Over recent months we are aware of a number of dates where teachers who are members of NEU have been or will be on strike.
So what does this mean for day nurseries, pre-schools and out of school clubs? Well they may be impacted in several ways.
1. Staff are unable to attend work as their children’s care arrangements break down.
Whilst your staff will be given advance warning by their child’s Headteacher if the children will be unable to attend school, a week’s notice may insufficient for parents to arrange cover to enable them to attend work as normal. A parent who finds that despite their best efforts, can’t find somewhere to have their children, may be forced to advise their employer they are unable to attend due to time off for dependents. This would be unpaid leave. This could have a knock on effect, with staff out caring for their own children, this could mean you are understaffed and unable to operate safely in ratios. However your parents who are in a position to be off with their school age children may choose to take their nursery age child(ren) out of Nursery and Preschool, which may mean your numbers go down next Tuesday. Legoland anyone?
Staff who use a school based wraparound care to look after their children before and after school may be impacted if clubs decide to close for the day and use lay off clauses with their team. You may have staff advising you that whilst they can arrange care later, they can’t do before 9 or after 3? Alternatively if their registration allows some wraparound care providers may run a holiday club on strike days, assisting working parents to attend work.
2. Your setting may be within a school grounds and you may be prevented from opening as normal.
I would seek to understand what that means, and whether you can continue to have children on site, regardless whether the school is open. That way you are not penalising your parents. If you can’t operate as normal, due to safety or other concerns, can your staff work as normal? Perhaps an impromptu deep clean or a training day, can in some way be a good use of a day. Perhaps you need to use lay off clauses.

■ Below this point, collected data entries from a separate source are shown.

# Protein biosynthesis > translation elongation > eEF2 mRNA-translocation factor activity > regulatory eEF2 diphthamide-modification > diphthamide biosynthesis protein (DPH1)

Organism: Panicum hallii
Source: MapMan bin assignment (PLAZA 5.0)

Genes assigned to this bin (1):
- Pahal.1G445200

Identifier: 17.5.2.2.1
Parent terms: is a Protein biosynthesis > translation elongation > eEF2 mRNA-translocation factor activity > regulatory eEF2 diphthamide-modification
Pathway: Terpenoid backbone biosynthesis - Microbacterium rhizosphaerae
KEGG pathway mrg00900
Organism: Microbacterium rhizosphaerae (Prokaryotes > Bacteria > Actinomycetota > Microbacterium)
Class: Metabolism > Metabolism of terpenoids and polyketides

## C5 isoprenoid biosynthesis, non-mevalonate pathway (module M00096, complete in this genome)
1. D-Glyceraldehyde 3-phosphate + Pyruvate <=> 1-Deoxy-D-xylulose 5-phosphate. Pyruvate + D-Glyceraldehyde 3-phosphate <=> 1-Deoxy-D-xylulose 5-phosphate + CO2 (R05636, EC 2.2.1.7). Catalysed by 1-deoxy-D-xylulose-5-phosphate synthase: dxs (SM116_09325).
2. 1-Deoxy-D-xylulose 5-phosphate => 2-C-Methyl-D-erythritol 4-phosphate. 2-C-Methyl-D-erythritol 4-phosphate + NADP+ <=> 1-Deoxy-D-xylulose 5-phosphate + NADPH + H+ (R05688, EC 1.1.1.267). Catalysed by 1-deoxy-D-xylulose-5-phosphate reductoisomerase: dxr (SM116_06935).
3. 2-C-Methyl-D-erythritol 4-phosphate => 4-(Cytidine 5'-diphospho)-2-C-methyl-D-erythritol. 2-C-Methyl-D-erythritol 4-phosphate + CTP <=> 4-(Cytidine 5'-diphospho)-2-C-methyl-D-erythritol + Diphosphate (R05633, EC 2.7.7.60). Catalysed by 2-C-methyl-D-erythritol 4-phosphate cytidylyltransferase / 2-C-methyl-D-erythritol 2,4-cyclodiphosphate synthase: ispD (SM116_13870).
4. 4-(Cytidine 5'-diphospho)-2-C-methyl-D-erythritol => 2-Phospho-4-(cytidine 5'-diphospho)-2-C-methyl-D-erythritol. 4-(Cytidine 5'-diphospho)-2-C-methyl-D-erythritol + ATP <=> 2-Phospho-4-(cytidine 5'-diphospho)-2-C-methyl-D-erythritol + ADP (R05634, EC 2.7.1.148). Catalysed by 4-diphosphocytidyl-2-C-methyl-D-erythritol kinase: SM116_12550.
5. 2-Phospho-4-(cytidine 5'-diphospho)-2-C-methyl-D-erythritol => 2-C-Methyl-D-erythritol 2,4-cyclodiphosphate. 2-Phospho-4-(cytidine 5'-diphospho)-2-C-methyl-D-erythritol <=> 2-C-Methyl-D-erythritol 2,4-cyclodiphosphate + CMP (R05637, EC 4.6.1.12). Catalysed by 2-C-methyl-D-erythritol 4-phosphate cytidylyltransferase / 2-C-methyl-D-erythritol 2,4-cyclodiphosphate synthase: ispD.
6. 2-C-Methyl-D-erythritol 2,4-cyclodiphosphate => 1-Hydroxy-2-methyl-2-butenyl 4-diphosphate. 2-C-Methyl-D-erythritol 2,4-cyclodiphosphate + 2 Reduced ferredoxin <=> 1-Hydroxy-2-methyl-2-butenyl 4-diphosphate + H2O + 2 Oxidized ferredoxin (R08689, EC 1.17.7.1). Catalysed by (E)-4-hydroxy-3-methylbut-2-enyl-diphosphate synthase: ispG (SM116_13655). Alternatively: 1-Hydroxy-2-methyl-2-butenyl 4-diphosphate + H2O + Oxidized flavodoxin <=> 2-C-Methyl-D-erythritol 2,4-cyclodiphosphate + Reduced flavodoxin (R10859, EC 1.17.7.3). Catalysed by (E)-4-hydroxy-3-methylbut-2-enyl-diphosphate synthase: ispG.
7. 1-Hydroxy-2-methyl-2-butenyl 4-diphosphate => Isopentenyl diphosphate. 1-Hydroxy-2-methyl-2-butenyl 4-diphosphate + 2 Reduced ferredoxin + 2 H+ <=> Isopentenyl diphosphate + 2 Oxidized ferredoxin + H2O (R05884, EC 1.17.7.4). Catalysed by 4-hydroxy-3-methylbut-2-en-1-yl diphosphate reductase: SM116_12175.
8. Isopentenyl diphosphate <=> Dimethylallyl diphosphate (R01123, EC 5.3.3.2). Catalysed by isopentenyl-diphosphate Delta-isomerase: idi (SM116_14510).

## C10-C20 isoprenoid biosynthesis, bacteria (module M00364, complete in this genome)
1. Dimethylallyl diphosphate + Isopentenyl diphosphate => Geranyl diphosphate. Dimethylallyl diphosphate + Isopentenyl diphosphate <=> Diphosphate + Geranyl diphosphate (R01658, EC 2.5.1.1). Catalysed by geranylgeranyl diphosphate synthase, type I: SM116_07795; geranylgeranyl diphosphate synthase, type II: SM116_14515.
2. Geranyl diphosphate + Isopentenyl diphosphate => trans,trans-Farnesyl diphosphate. Geranyl diphosphate + Isopentenyl diphosphate <=> Diphosphate + trans,trans-Farnesyl diphosphate (R02003, EC 2.5.1.10). Catalysed by geranylgeranyl diphosphate synthase, type I: SM116_07795; geranylgeranyl diphosphate synthase, type II: SM116_14515.
3. trans,trans-Farnesyl diphosphate + Isopentenyl diphosphate => Geranylgeranyl diphosphate. trans,trans-Farnesyl diphosphate + Isopentenyl diphosphate <=> Diphosphate + Geranylgeranyl diphosphate (R02061, EC 2.5.1.29). Catalysed by geranylgeranyl diphosphate synthase, type I: SM116_07795; geranylgeranyl diphosphate synthase, type II: SM116_14515.

## Further reactions
- Acetyl-CoA <=> Acetoacetyl-CoA. 2 Acetyl-CoA <=> CoA + Acetoacetyl-CoA (R00238, EC 2.3.1.9). Catalysed by acetyl-CoA C-acetyltransferase: SM116_10990, SM116_11240.
- Geranyl diphosphate + Isopentenyl diphosphate => 2-cis,6-trans-Farnesyl diphosphate. Geranyl diphosphate + Isopentenyl diphosphate <=> 2-cis,6-trans-Farnesyl diphosphate + Diphosphate (R08528, EC 2.5.1.68). Catalysed by short-chain Z-isoprenyl diphosphate synthase: SM116_12230.
- 1-Hydroxy-2-methyl-2-butenyl 4-diphosphate => Dimethylallyl diphosphate. Dimethylallyl diphosphate + 2 Oxidized ferredoxin + H2O <=> 1-Hydroxy-2-methyl-2-butenyl 4-diphosphate + 2 Reduced ferredoxin + 2 H+ (R08210, EC 1.17.7.4). Catalysed by 4-hydroxy-3-methylbut-2-en-1-yl diphosphate reductase: SM116_12175.
- trans,trans-Farnesyl diphosphate => di-trans,poly-cis-Undecaprenyl diphosphate. trans,trans-Farnesyl diphosphate + 8 Isopentenyl diphosphate <=> di-trans,poly-cis-Undecaprenyl diphosphate + 8 Diphosphate (R06447, EC 2.5.1.31). Catalysed by undecaprenyl diphosphate synthase: SM116_09020.

## Modules complete in this genome
- C10-C20 isoprenoid biosynthesis, bacteria (M00364)
- C10-C20 isoprenoid biosynthesis, archaea (M00365)
- C5 isoprenoid biosynthesis, non-mevalonate pathway (M00096)
Protein homeostasis > autophagy > nucleation complexes > regulatory kinase component VPS15
Tripterygium wilfordii, MapMan bin assignment (PLAZA 5.0)

Identifier: 19.3.2.4
Parent terms: is a Protein homeostasis > autophagy > nucleation complexes

Genes assigned to this bin (2):
- TWI32G0016
- TWI34G0109
Organism: Coffea canephora
Source: MapMan bin assignment (PLAZA 5.0)

N-acetylglutamate synthase (1):
Cc07_g07170

N-acetylglutamate kinase (3):
Cc00_g30070, Cc07_g16850, Cc07_g17450

N-acetylglutamate-5-phosphate reductase (1):
Cc07_g19550

N2-acetylornithine aminotransferase (2):
Cc04_g04810, Cc11_g02220

Acetyltransferase (2):
Cc02_g24250, Cc06_g02960

N2-acetylornithine deacetylase (3):
Cc08_g02610, Cc11_g03830, Cc00_g30170

MapMan bin: Amino acid metabolism > biosynthesis > glutamate family > glutamate-derived amino acids > ornithine
Identifier: 4.1.1.1.1
Parent terms: is a Amino acid metabolism > biosynthesis > glutamate family > glutamate-derived amino acids
Child terms with annotated genes: Amino acid metabolism > biosynthesis > glutamate family > glutamate-derived amino acids > ornithine > N-acetylglutamate synthase (1); Amino acid metabolism > biosynthesis > glutamate family > glutamate-derived amino acids > ornithine > N-acetylglutamate kinase (3); Amino acid metabolism > biosynthesis > glutamate family > glutamate-derived amino acids > ornithine > N-acetylglutamate-5-phosphate reductase (1); Amino acid metabolism > biosynthesis > glutamate family > glutamate-derived amino acids > ornithine > N2-acetylornithine aminotransferase (2); Amino acid metabolism > biosynthesis > glutamate family > glutamate-derived amino acids > ornithine > N2-acetylornithine:glutamate acetyltransferase (2); Amino acid metabolism > biosynthesis > glutamate family > glutamate-derived amino acids > ornithine > N2-acetylornithine deacetylase (3)
Pyrimidine catabolism in Ruegeria marina CGMCC 1 9108
Subsystem of EMBL GEMs Ruegeria marina CGMCC 1 9108, a genome-scale metabolic model of Ruegeria marina CGMCC 1 9108. It holds 3 reactions and 3 genes.
The model file names no subsystems; reactions are grouped by the subsystem or pathway that their identifiers have in BiGG, VMH, KEGG or MetaCyc.

1. Dihydropyrimidinase (5,6-dihydrouracil), EC 3.5.2.2
   5,6-dihydrouracil + H2O -> H+ + N-Carbamoyl-beta-alanine  (cytosol)
   Genes: WP_093035903.1

2. B-ureidopropionase, EC 3.5.1.6
   2 H+ + H2O + N-Carbamoyl-beta-alanine -> Beta-Alanine + CO2 + Ammonium  (cytosol)
   Genes: WP_093029481.1

3. Dihydrouracil dehydrogenase (NADP), EC 1.3.1.2
   5,6-dihydrouracil + NADP+ <-> H+ + NADPH + Uracil  (cytosol)
   Genes: WP_093029489.1

Genes: WP_093035903.1, WP_093029489.1, WP_093029481.1
MapMan bin: Cellular respiration > oxidative phosphorylation > alternative NAD(P)H dehydrogenase activities > mitochondrial uncoupling protein (PUMP)
Species: Schrenkiella parvula
Database: MapMan bin assignment (PLAZA 5.0)
Identifier: 2.4.2.3
Parent terms: is a Cellular respiration > oxidative phosphorylation > alternative NAD(P)H dehydrogenase activities

Genes assigned to this bin (2):
- Sp5g08280
- Sp6g20670
L-cysteine biosynthesis in Croceitalea dokdonensis DOKDO 023

Class: Amino-acid biosynthesis. Proteins placed by automatic annotation (unreviewed entries).

Sub-pathway: L-cysteine from L-serine
Step 2 of 2: cysteine synthase (EC 2.5.1.47). Genes: I595_401 (A0A0P7AXI1)
  O-acetyl-L-serine + hydrogen sulfide = L-cysteine + acetate [RHEA:14829]
Organism: Micromonospora marina. Proteins placed by automatic annotation (unreviewed entries).

Sub-pathway: L-cysteine from L-homocysteine and L-serine
Step 1 of 2: cystathionine beta-synthase (EC 4.2.1.22). Genes: GA0070215_122105 (A0A1C5A0H1)
  L-homocysteine + L-serine = L,L-cystathionine + H2O [RHEA:10112]

Pathway: L-cysteine biosynthesis (amino-acid biosynthesis) in Micromonospora marina.
L-cysteine biosynthesis in Fulvivirga imtechensis AK7

Class: Amino-acid biosynthesis. Proteins placed by automatic annotation (unreviewed entries).

Sub-pathway: L-cysteine from L-homocysteine and L-serine
Step 1 of 2: cystathionine beta-synthase (EC 4.2.1.22). Genes: C900_05850 (L8JMQ4)
  L-homocysteine + L-serine = L,L-cystathionine + H2O [RHEA:10112]

Sub-pathway: L-cysteine from L-serine
Step 2 of 2: cysteine synthase (EC 2.5.1.47). Genes: C900_04082 (L8JMN2)
  O-acetyl-L-serine + hydrogen sulfide = L-cysteine + acetate [RHEA:14829]

Not placed at a step:
Other members. Genes: C900_04081 (L8JRG3)
L-cysteine biosynthesis in Aquisalimonas asiatica

Class: Amino-acid biosynthesis. Proteins placed by automatic annotation (unreviewed entries).

Sub-pathway: L-cysteine from L-serine
Step 2 of 2: cysteine synthase (EC 2.5.1.47). Genes: SAMN04488052_101499 (A0A1H8QE01)
  O-acetyl-L-serine + hydrogen sulfide = L-cysteine + acetate [RHEA:14829]
L-cysteine biosynthesis in Actinomadura kijaniata

Class: Amino-acid biosynthesis. Proteins placed by automatic annotation (unreviewed entries).

Sub-pathway: L-cysteine from L-homocysteine and L-serine
Step 1 of 2: cystathionine beta-synthase (EC 4.2.1.22). Genes: HNR61_000032 (A0A7W3QIG5)
  L-homocysteine + L-serine = L,L-cystathionine + H2O [RHEA:10112]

3. Staff may ask if they can bring their children into your setting?
This one is increasingly common, when a child isn’t ill but isn’t in school for some reason or another. How you respond to this will depend on your setting and your procedures. What I would say is, will this have an impact on your setting, how would the parents feel who do make alternative arrangements for their child, what about H&S, safeguarding and the children who are registered to attend. Much may depend on the age of the child in question and the view of your insurer.
4. You may be asked to extend your club’s opening hours?
Again, much of whether this is an option will depend on your registration, and whether children can remain with you, during a strike day.
5. Staff may need to go home at lunchtime.
Older school age children that can be left (at a parent’s discretion, we know) for short periods, may need you to be flexible and allow them to leave at lunchtime to feed their children and see how they are getting on. Staff may be reluctant to leave their children, and they shouldn’t be put under any pressure by their employer or colleagues to do so.
6. Staff may ask you if they can take holiday, so not to lose a day’s pay.
This will be up to you. Make sure you operate a first come first served basis to avoid allegations of discrimination and bias. In most cases you will already have staff absent next week, as its the first week of July and therefore you won’t be able to authorise further paid leave, even if its just one day.
In summary, flexibility may be the key to managing the impact of teacher strikes, so work with people who are trying to work with you is my advice.